LINKAGE MAPPING AND PCR-BASED DNA FINGERPRINTING IN BLACK CHERRY (PRUNUS SEROTINA)

Open Access
Author:
Breen, Peter C.
Area of Honors:
Biology
Degree:
Bachelor of Science
Document Type:
Thesis
Thesis Supervisors:
  • John Edward Carlson, Thesis Supervisor
  • Stephen B Hedges, Honors Advisor
  • Claude Walker Depamphilis, Faculty Reader
Keywords:
  • PCR
  • DNA fingerprinting
  • black cherry
Abstract:
Black cherry (Prunus serotina) is an important hardwood tree species in the United States of America because of its valuable timber; however it is a semi-invasive species in Europe. The Prunus species have been extensively studied with markers and linkage maps developed in many of the species. The main goal of our project is to identify QTLs related to response to ozone stress in black cherry. By identifying QTLs related to response to ozone stress, we can develop black cherry which are more resistant to ozone stress. This will help protect a valuable resource in the United States. To accomplish this, we needed to develop linkage maps based on full sibling populations of black cherry. PCR-based DNA fingerprinting was used to identify full siblings. QTLs can be located on the linkage maps. We worked with open-pollinated populations of black cherry in this study.
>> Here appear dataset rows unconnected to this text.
Kinase: CHEK2 (checkpoint kinase 2)
Species: Homo sapiens
Database: KEA3, ARCHS4.coexp library
Content: genes co-expressed with the kinase across public RNA-seq samples

Co-expressed genes (300):
AASS ABHD12B ACBD7 ADGRD2 ADSL AFG2A AFMID ALDH7A1 AMD1P4 ANAPC15 AP4S1 ARHGEF39 AS3MT ATAD5 ATP1A4 AUNIP AURKB BCAS4 BIRC5 BLM BRCA1 BUB1 BUB1B CA14 CA5A
CCDC120 CCDC122 CCDC138 CCDC150 CCDC77 CCNA2 CCNB1 CCNB2 CDC25C CDC6 CDCA3 CDK1 CENPK CENPM CENPN CENPU CEP43 CERS5 CFAP92 CHAF1B CHEK1 CHEK2P4 CKAP2L CKS1B CKS2
CLSPN CMC2 CMSS1 CNMD COMMD4 CPOX CRIPTO CRIPTO3 CRPPA CYB5R5 CYP27C1 DBF4B DCAF13 DDIAS DEPDC1B DEPDC4 DFFA DHODH DLEU1 DLGAP5 DMC1 DNA2 DNAJC2 DPPA4 ECT2
EEF1E1 EFCAB11 EIF4E ESCO2 EXOSC7 EXOSC8 FAAP24 FAM221A FANCD2 FBXO43 FBXO48 FBXO5 FUT1 G2E3 GEMIN2 GEMIN6 GINS1 GINS2 GINS4 GJC1 GLB1L3 GMNN GTF2H2 GTSE1 H2AZ1
HAUS1 HAUS8 HCAR1 HELLS HHLA1 HJURP HMGB1 HMGB2 HMGB3 HNRNPA1L3 HSCB IGKV1OR22-1 ILF2 INO80C IZUMO2 KCNH4 KIF18A KIF20B KIF23 KIR3DX1 KNOP1 KNSTRN KPNA2 KRT17P5 L1TD1
LCTL LDHB LINC02210 LRRC57 LSM12 LSM3 LSM5 LYRM4 MAD2L1 MCM10 MELK METTL2A METTL2B MIS18A MMS22L MND1 MOGAT3 MORN3 MPLKIP MPV17L MRPL42 MRPS17P1 MSH2 MSH5 MTBP
MTF2 MTFMT NAE1 NANOG NASP NDC80 NEK2 NME6 NPFFR1 NPM1 NR6A1 NUDCD2 NUF2 NUGGC NUP35 NUP37 NUP43 NUSAP1 OIP5 OLA1P3 OPRD1 OR7D2 ORC6 P2RX5-TAX1BP3 PAICS
PARPBP PCBD2 PCLAF PDE4DIPP1 PHC1 PIF1 PIMREG PKD1L2 PLCXD1 PLK1 POLB POLQ POLR1G POLR3G POLR3K PPIL3 PPP5D1P PRDM14 PRR19 PSMA2 PSMA3 PSMA4 PTGR2 PUS1 QTRT2
RAD51 RAD51AP1 RAD51C RAN RBM22P2 RFC3 RFC4 RNASEH2A RNFT2 RPA3 RPAIN RPL39L RPL3P2 RPP30 RPS6P20 RUVBL1 SALL4 SARNP SCLY SFXN2 SGO1 SGO2 SH2D3A SINHCAF SKA1
SKA3 SLC14A2 SLC35E3 SNRPA1 SNRPD1 SNRPF SPC24 SPC25 SRSF10 SRSF7 SSB SSBP1 SUMO1 SUMO2 SUV39H2 TAF8 TCF23 TERF1 TIMCC TLCD2 TMEM116 TMEM170A TMEM266 TRIM59 TRIM73
TSLIG1 TSLIG3C TSPAN10 TUBD1 UBE2T USHBP1 USP44 VASH2 VRK1 VRTN WDHD1 WDR12 WTIP XPNPEP3 XRCC2 ZBTB3 ZBTB8A ZBTB8B ZFP42 ZGRF1 ZNF273 ZNF320 ZNF33BP1 ZNF431 ZNF506
ZNF554 ZNF556 ZNF665 ZNF674 ZNF70 ZNF713 ZNF714 ZNF716 ZNF724 ZNF726 ZNF738 ZNF766 ZNF774 ZNF785 ZNF793 ZNF8 ZNF814 ZNF826P ZNF843 ZNF850 ZNF891 ZNF90 ZSWIM7 ZWINT ZYG11A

This meant that the crosses were not controlled, and so we had to perform whole population screening by using SSR markers to look for the full siblings in the populations needed to build linkage maps. These seedlings were obtained from black cherry which were first used by Penn State faculty members John Skelly and Kim Steiner, who studied black cherry for response to ozone stress. In this study we used three families of black cherry: MO-21 (most tolerant to ozone), R-14 (most sensitive to ozone), and R-12 (intermediate tolerance to ozone). We extracted DNA from 600 samples from each seedling population of MO-21 and R-14. SSR markers developed from an initial EST black cherry library were identified and screened for polymorphism in the black cherry population. To date we have found 76 SSR markers to amplify and only two to be polymorphic. The screening is in process and as more markers will be found to be polymorphic they will be used for PCR to screen the families for full siblings. Linkage maps will be constructed from these data to identify QTLs related to ozone stress.